Drugs and their targets in the Therapeutic Target Database (DSigDB)
Organism: Homo sapiens

benzamidine: inhibitor of PLAU, ST14, KLK6
1-(4-Pyridyl)piperazine: inhibitor of PLD1
Halopemide: inhibitor of PLD1
6-aminohexanoic acid: inhibitor of PLAT, PLG; drug s of PLG
AGN-PC-05DB7C: inhibitor of PLG
Streptokinase: activator of PLG; drug s of PLG
tranexamic acid: inhibitor of PLG; drug s of PLG
Bicine: inhibitor of PLG
1-(3,3-dimethyl-2-oxobutyl)-1H-indole-2,3-dione: inhibitor of PLG, ELANE
Pyrazofurin: inhibitor of PLK1, UMPS; drug s of PLK1
UNII-ARL915IH66: inhibitor of PLK1; drug s of PLK1
BI 2536: inhibitor of PLK1; drug s of PLK1
Volasertib: inhibitor of PLK1; drug s of PLK1
TAK-960: drug s of PLK1
929095-18-1: inhibitor of PLK1; drug s of PLK1
CYC-800: inhibitor of PLK1; drug s of PLK1
HMN-214: inhibitor of PLK1; drug s of PLK1
Safinamide: inhibitor of PLK1, MAOB; drug s of PLK1, MAOB
ascorbic acid: activator of PLOD1
naproxen sodium: inhibitor of PNLIP
Methoxyundecylphosphinic Acid: inhibitor of PNLIP
Zeven (TN): inhibitor of PNLIP; drug s of PNLIP
3,6,9,12-Tetraoxaeicosan-1-ol: inhibitor of PNLIP, RHO
B-Nonylglucoside: inhibitor of PNLIP, RHO
8-IODO-GUANINE: inhibitor of PNP
Naphthyridinomycin: inhibitor of PNP
5655-01-6: inhibitor of PNP
3'-Deoxyguanosine: inhibitor of PNP
8-Aminoguanosine: inhibitor of PNP
5'-Methylthio-ImmH: inhibitor of PNP
GUANOSINE-2',3'-O-METHYLIDENEPHOSPHONATE: inhibitor of PNP
guanosine: inhibitor of PNP
8-aza-DADMe-ImmH: inhibitor of PNP
8-AZAGUANINE: inhibitor of PNP
P1D: inhibitor of PNP
NSC650999: inhibitor of PNP
ribose 1-phosphate: inhibitor of PNP
DNC009612: inhibitor of PNP
acyclovir: inhibitor of PNP
CI-972: inhibitor of PNP
Set: Mastitis
Species: Homo sapiens
Database: Harmonizome dataset DisGeNET Gene-Disease Associations
Link: https://www.disgenet.org/browser/0/1/0/C0024894
Set type: disease
Association: gene-disease associations curated from genetic association studies
Measurement: genetic association by data aggregation from genome-wide association and other genetic association studies

Genes (115):
- A2M (alpha-2-macroglobulin)
- ABO (ABO, alpha 1-3-N-acetylgalactosaminyltransferase and alpha 1-3-galactosyltransferase)
- AFP (alpha fetoprotein)
- ALCAM (activated leukocyte cell adhesion molecule)
- AMACR (alpha-methylacyl-CoA racemase)
- ANGPTL2 (angiopoietin like 2)
- ANGPTL3 (angiopoietin like 3)
- ARID4B (AT-rich interaction domain 4B)
- B4GALT1 (beta-1,4-galactosyltransferase 1)
- CAVIN2 (caveolae associated protein 2)
- CCL4 (C-C motif chemokine ligand 4)
- CD14 (CD14 molecule)
- CD163 (CD163 molecule)
- CD34 (CD34 molecule)
- CFB (complement factor B)
- COL1A1 (collagen type I alpha 1 chain)
- CRLS1 (cardiolipin synthase 1)
- CRP (C-reactive protein)
- CSF3 (colony stimulating factor 3)
- CXCL12 (C-X-C motif chemokine ligand 12)
- CXCL8 (C-X-C motif chemokine ligand 8)
- CXCR2 (C-X-C motif chemokine receptor 2)
- CYP1A1 (cytochrome P450 family 1 subfamily A member 1)
- CYP24A1 (cytochrome P450 family 24 subfamily A member 1)
- CYP2R1 (cytochrome P450 family 2 subfamily R member 1)
- DEFB103A (defensin beta 103A)
- DEFB103B (defensin beta 103B)
- DGAT1 (diacylglycerol O-acyltransferase 1)
- DOCK3 (dedicator of cytokinesis 3)
- FGF12 (fibroblast growth factor 12)
- FGF2 (fibroblast growth factor 2)
- FGF21 (fibroblast growth factor 21)
- GABPA (GA binding protein transcription factor subunit alpha)
- GALNS (galactosamine (N-acetyl)-6-sulfatase)
- GAST (gastrin)
- GPD2 (glycerol-3-phosphate dehydrogenase 2)
- HMGB1 (high mobility group box 1)
- HMGB3 (high mobility group box 3)
- HMOX1 (heme oxygenase 1)
- HSPA5 (heat shock protein family A (Hsp70) member 5)
- ICAM1 (intercellular adhesion molecule 1)
- IFNG (interferon gamma)
- IL17A (interleukin 17A)
- IL1A (interleukin 1 alpha)
- IL1B (interleukin 1 beta)
- IL2 (interleukin 2)
- IL6 (interleukin 6)
- IL6R (interleukin 6 receptor)
- IRAK2 (interleukin 1 receptor associated kinase 2)
- ITGAM (integrin subunit alpha M)
- ITIH4 (inter-alpha-trypsin inhibitor heavy chain 4)
- JAK2 (Janus kinase 2)
- LCN2 (lipocalin 2)
- LPL (lipoprotein lipase)
- LPO (lactoperoxidase)
- LRP5 (LDL receptor related protein 5)
- LTF (lactotransferrin)
- LYZ (lysozyme)
- MAP4K4 (mitogen-activated protein kinase kinase kinase kinase 4)
- MCEE (methylmalonyl-CoA epimerase)
- MED1 (mediator complex subunit 1)
- MMAA (metabolism of cobalamin associated A)
- MMAB (metabolism of cobalamin associated B)
- MMACHC (metabolism of cobalamin associated C)
- MMUT (methylmalonyl-CoA mutase)
- MPO (myeloperoxidase)
- MTOR (mechanistic target of rapamycin kinase)
- NAGS (N-acetylglutamate synthase)
- NCF4 (neutrophil cytosolic factor 4)
- NFE2L2 (NFE2 like bZIP transcription factor 2)
- NHS (NHS actin remodeling regulator)
- NLRP3 (NLR family pyrin domain containing 3)
- NR3C1 (nuclear receptor subfamily 3 group C member 1)
- PAGR1 (PAXIP1 associated glutamate rich protein 1)
- PCCA (propionyl-CoA carboxylase subunit alpha)
- PEBP1 (phosphatidylethanolamine binding protein 1)
- PHB2 (prohibitin 2)
- PIK3CA (phosphatidylinositol-4,5-bisphosphate 3-kinase catalytic subunit alpha)
- PKD1 (polycystin 1, transient receptor potential channel interacting)
- PLA2G1B (phospholipase A2 group IB)
- PLA2G2D (phospholipase A2 group IID)
- PLB1 (phospholipase B1)
- PLG (plasminogen)
- PPARG (peroxisome proliferator activated receptor gamma)
- PPBP (pro-platelet basic protein)
- PSAT1 (phosphoserine aminotransferase 1)
- PTX3 (pentraxin 3)
- RASA1 (RAS p21 protein activator 1)
- RASGRP1 (RAS guanyl releasing protein 1)
- RGS6 (regulator of G protein signaling 6)
- ROS1 (ROS proto-oncogene 1, receptor tyrosine kinase)
- RPS6KA3 (ribosomal protein S6 kinase A3)
- SAG (S-antigen visual arrestin)
- SCD (stearoyl-CoA desaturase)
- SET (SET nuclear proto-oncogene)
- SFTPA1 (surfactant protein A1)
- SIGIRR (single Ig and TIR domain containing)
- SIL1 (SIL1 nucleotide exchange factor)
- SIRT7 (sirtuin 7)
- SLC26A2 (solute carrier family 26 member 2)
- SLC9A6 (solute carrier family 9 member A6)
- SPINK5 (serine peptidase inhibitor Kazal type 5)
- TAT (tyrosine aminotransferase)
- TBX1 (T-box transcription factor 1)
- TGFB1 (transforming growth factor beta 1)
- TLR2 (toll like receptor 2)
- TLR4 (toll like receptor 4)
- TNF (tumor necrosis factor)
- TNFRSF1B (TNF receptor superfamily member 1B)
- TNFRSF21 (TNF receptor superfamily member 21)
- TP53 (tumor protein p53)
- TSC2 (TSC complex subunit 2)
- UFL1 (UFM1 specific ligase 1)
- YWHAZ (tyrosine 3-monooxygenase/tryptophan 5-monooxygenase activation protein zeta)
- ZC3H12A (zinc finger CCCH-type containing 12A)
Gene set: PMC5503208 F2
Species: Homo sapiens
Database: Enrichr library PFOCR Pathways 2023
Study: PMC5503208
Set type: genes read from a pathway figure of a published paper
Resource: https://pfocr.wikipathways.org/

Genes (9):
ACSL3, ACSL5, CIDEB, FAS, LPCAT2, MAG, MGAT2, PLIN2, PLIN3
Organism: Candida albicans SC5314
Source: Gene Ontology annotations
Aspect: molecular function
Evidence codes: IBA biological aspect of ancestor; IDA direct assay; IEA electronic annotation

Genes annotated directly (2):
- HAT1: enables, IEA | contributes to, IDA PMID:23075292
- HAT2 (Hat2p): contributes to, IDA PMID:23075292

Genes annotated directly: enables, IEA (4):
- SCM3
- BDF1 (chromatin-binding protein)
- SNF2 (SWI/SNF catalytic subunit)
- STH1

Genes annotated directly: enables, IBA (21):
- YAF9 (Yaf9p)
- TAF14 (TATA-binding protein-associated factor)
- CKS1 (cyclin-dependent protein kinase regulatory subunit)
- VPS75
- SWR1 (chromatin-remodeling protein)
- RAD9 (chromatin-binding protein)
- POB3 (FACT complex subunit)
- CAALFM_C103360WA (chromatin-remodeling ATPase)
- UME1 (Ume1p)
- CAALFM_C205510CA (uncharacterized protein)
- INO80
- CAALFM_C307630CA (uncharacterized protein)
- CAALFM_C104490WA (uncharacterized protein)
- SPT6
- YCS4 (condensin subunit)
- CAALFM_C204620WA (uncharacterized protein)
- NAP1
- CAALFM_C504640CA (uncharacterized protein)
- RSC8
- ASF1 (nucleosome assembly factor)
- CAALFM_C600190WA (uncharacterized protein)

GO term: histone binding
Binding to a histone, any of a group of water-soluble proteins found in association with the DNA of eukaryotic or archaeal chromosomes. They are involved in the condensation and coiling of chromosomes during cell division and have also been implicated in gene regulation and DNA replication. They may be chemically modified (methylated, acetlyated and others) to regulate gene transcription.
Identifier: GO:0042393
Parent terms: is a protein binding
Organism: Homo sapiens
Source: miEAA, NPInter precursor

microRNAs (1):
hsa-mir-661

microRNA set: circ-UBAP2
Curated Gene Ontology annotations of one organism
Evidence codes: ISS sequence or structural similarity

methyltransferase cap1 activity (molecular function, GO:0004483)
- rep (Replicase polyprotein 1ab): enables, ISS

Organism: Scotophilus bat coronavirus 512
Gene list: WM266-4
Species: Homo sapiens
Database: Enrichr library DepMap WG CRISPR Screens Broad CellLines 2019
Set type: genes whose CRISPR knockout reduces the fitness of a cancer cell line
Resource: https://depmap.org/

Genes (384):
SREK1, CRYBB3, PPIAL4D, COP1, OR1E2, CCDC107, VKORC1L1, CSH2, MRM3, EMC2, FPGS, CENPP, C3orf38, MAPKAP1, MSL1, KRTAP4-7, DOCK7, EHMT1, CHTOP, ZNF436, MYBPHL, MRPS28, ARHGEF5, MRPS2, RAC3,
NPIPA5, COX10, DPPA2, EIF4EBP1, PEF1, TFB1M, TXNDC17, PAICS, TADA2B, MED24, GTF2H2, DPH2, ABT1, NOA1, H2BC3, HEATR3, MORC2, HROB, ZFTRAF1, TSC22D2, CS, PTP4A2, FBXW11, PPME1, GADD45GIP1,
GTF2H5, NDUFAF7, ARID3A, GABPB1, DAZAP1, HTR7, NSD1, TUBD1, PAGR1, BRAF, KRT17, LCMT1, GATC, MED16, EED, C17orf58, UBE2Z, BRAT1, XRCC4, MRPL37, TRIT1, CARS2, OPA1, ARMC6, KAT7,
ADPRS, SOX10, ARPC2, MRPL1, DET1, KIF20B, CEP68, TBX2, ACTR5, MPV17L, KNTC1, NRBF2, TAF3, UCHL5, ACACA, PARN, CTDNEP1, ZNF384, TIPRL, KDSR, SIGMAR1, NFATC2, TRABD, SLX9, CDS2,
NDUFS1, MT2A, CTC1, NDUFA10, TMEM240, DDX28, YPEL3, KCNJ4, CCS, STN1, ANKS6, SCNM1, MTERF4, PITRM1, TAF6L, HNRNPCL1, ELOA, PPP2R2A, DERL2, KMT5A, RFFL, SLX1A, IDH3A, NDUFB7, SETD1B,
BRD8, RBFOX2, CTU1, H3C1, TEPSIN, ZZZ3, OR8A1, DNAJA1, GOLGA6L10, NEK6, PI4KB, NDUFS8, FOXL2, KRTAP2-4, CNTNAP1, COX19, KEAP1, MEAF6, PSPC1, MICALL1, MAPK1, CTAGE9, MTERF3, BRD2, ATXN7L3,
CRAMP1, ACD, ATP5PO, KIF20A, CDRT15P3, CDYL, H3C11, CCDC78, E2F3, UQCC1, ZNF24, DNM1, BPTF, FOXRED1, PALB2, ZBED11, PRAMEF5, BOLA2, WBP1L, CAND1, AMD1, MITF, TMEM97, NIPBL, TYMS,
BRPF1, TDP2, EIF3J, CSDE1, SLC4A5, UBE2C, ALX3, ELAVL1, SUPT7L, TXNL1, H2AC18, GTPBP10, NPIPB6, NAGLU, PRAMEF17, CTBP2, CCP110, MRPL51, BTF3, CYB5R4, MMAB, GLRX3, TPM2, ARMC5, UBE2G2,
TAF4, FAM219A, NAA40, SMCHD1, UQCC3, TMEM127, LURAP1, USH1G, CLK2, MRPL30, SETX, KIF18B, CRTC2, HS6ST1, SCARF2, H2BC21, GNB2, BET1L, BRD1, LCE1E, GOLGA8R, ACLY, ZEB2, SLC25A22, KHDC4,
TFAP2C, CD2BP2, MRPL44, TBC1D16, MTRNR2L6, ATP5F1A, GUCA2A, TAF12, KHSRP, CASC3, MTG1, ABCB10, MRPL58, COQ5, ELOVL1, PPM1G, UQCC2, SMTN, PPP1R14B, H1-4, PDS5B, LARP1, TMEM64, MDM2, TIMM17A,
PSAT1, MYCBP, H2BC15, RHPN1, SYNCRIP, MRPS30, USP1, LIG3, PSRC1, ATP6V0D1, ACOT12, UBIAD1, KIF2C, ZNF622, DDX19B, CDK4, NDUFS3, CCDC43, SET, PDS5A, OXA1L, SPDYE1, FASN, DNAJB6, SAMD4A,
GON4L, BTAF1, EGLN1, DNMT1, NSUN4, TAF5L, ATP5MG, ADNP, USP17L5, PIGO, KPNA6, COA5, IFNLR1, KIF22, CD101, MRPL48, ANKRD54, NDUFS7, SLC2A1, RPUSD4, INTS12, BRIP1, NME6, COXFA4, DIDO1,
MZT2A, H2BC10, MED25, BHLHA15, NDUFB2, EP300, COA6, C1orf74, PIK3CB, TUBA4A, MEF2C, CDH5, MRPL24, COX11, FH, APC, ASS1, NPIPB5, MTRF1L, SLC31A1, PDCL, WDR48, JHY, ARID1A, FAF1,
MRPL23, GATAD2A, STAMBP, DUSP4, ALG12, CHD1, CENPF, PTDSS1, SOX9, ELP4, FBXO28, OR2A1, TMEM41B, SCRT1, CHLSN, ZC3H10, SLC39A10, NDUFB9, HCRTR1, TAF13, MED23, STK40, SDF2L1, DENND2C, PCM1,
PFDN4, MED27, CEP55, SUPT20H, TP53TG3C, KCNA10, AKIRIN1, ELMO2, TADA1, COL17A1, OR3A3, FETUB, MAP2K2, ZNF335, COQ7, COX18, HOXD13, MRM2, NDUFB3, RPL22L1, YTHDF2, MED15, OR7G3, UBFD1, TRNP1,
OGDH, RPUSD3, KCTD10, RPIA, POLG, TRIM28, ZBTB7A, MRPL46, FKBP4
# transactivation

Organism: Homo sapiens
Source: Harmonizome dataset Phosphosite Textmining Biological Term Annotations
Set type: biological term
Association: protein-biological term associations by occurrence of biological term in abstracts of publications describing phosphosite on protein
Measurement: association by text-mining

Genes (219):
ABL1, ACACA, ADAM17, AGTR1, AIRE, AKT1, AKT2, APP, AR, ARID4A, ATF1, ATF2, ATM, BAD, BCL2L11, BMAL1, BMX, CARM1, CD28, CDC25C, CDC27, CDCA5, CDK1, CDK11B, CDK2,
CDK9, CDX2, CEBPA, CEBPB, CEBPE, CHEK1, CHEK2, CHUK, CLOCK, CREB1, CREBBP, CREM, CRK, CRTC2, CSNK2A1, CTNNA1, CTNNB1, CXCR4, DAB2, DDIT3, DDR2, DLX5, E2F1, EGFR, EIF4EBP1,
ELK1, EP300, EPAS1, ESR1, ESR2, ETS1, ETV1, ETV5, FOS, FOSB, FOXA2, FOXC1, FOXL2, FOXO1, FOXO3, FUS, GATA1, GATA4, GLIS2, GSK3A, GSK3B, GTF2I, H1-1, H1-2, H2AX,
H3C1, HIF1A, HNF4A, HNRNPD, HSF1, HSF4, HSPB1, IGF1R, IKBKB, IL6ST, IRAK1, IRAK1BP1, IRF3, IRF5, IRF7, ITGB3BP, JAK2, JUN, JUNB, KDR, KLF1, KLF10, KLF5, LEF1, MAF,
MAFA, MAP2K1, MAP2K4, MAP3K5, MAPK1, MAPK14, MAPK3, MAPK8, MAPK9, MAX, MAZ, MCM3, MDM2, MDM4, MEF2A, MEF2C, MEF2D, MET, MITF, MTOR, MYB, MYBL2, MYC, MYF6, MYL12B,
MYOCD, MYOD1, MZF1, NACA, NBN, NCOA1, NCOA3, NEUROD1, NEUROG2, NF2, NFAT5, NFATC2, NFATC4, NFE2, NFE2L2, NFKB1, NFKBIA, NKX2-1, NPM1, NR1H4, NR1I2, NR2C2, NR3C1, NR4A1, NR5A1,
NTRK2, PAX6, PDCD4, PDGFRB, PDPK1, PDX1, PELP1, PGR, PIMREG, POLR2A, POU2AF1, PPARA, PPARG, PPARGC1A, PPP2CA, PRKAA1, PRKAA2, PRKCD, PRKCQ, PRKD1, PRKG2, PTK2, PTK2B, PTPN7, PTTG1,
RAF1, RARA, RB1, REL, RELA, RPS6, RPS6KA1, RPS6KA4, RPS6KA5, RPS6KB1, RUNX1, RUNX2, RXRA, S1PR1, SETDB1, SHC1, SMAD2, SMAD3, SMC1A, SOX9, SP1, SPI1, SRC, SREBF1, SRF,
STAT1, STAT3, STAT4, STAT5A, STAT5B, STAT6, SYK, TAL1, TCF3, TFCP2, TGFB1I1, THRA, TP53, TP63, TP73, VDR, VHL, YY1, ZBTB17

▶ [Required action] Exactly how many lines in the listing above contain the string "receptor"? Give the number without comment.

▶ [Reply to the task] 12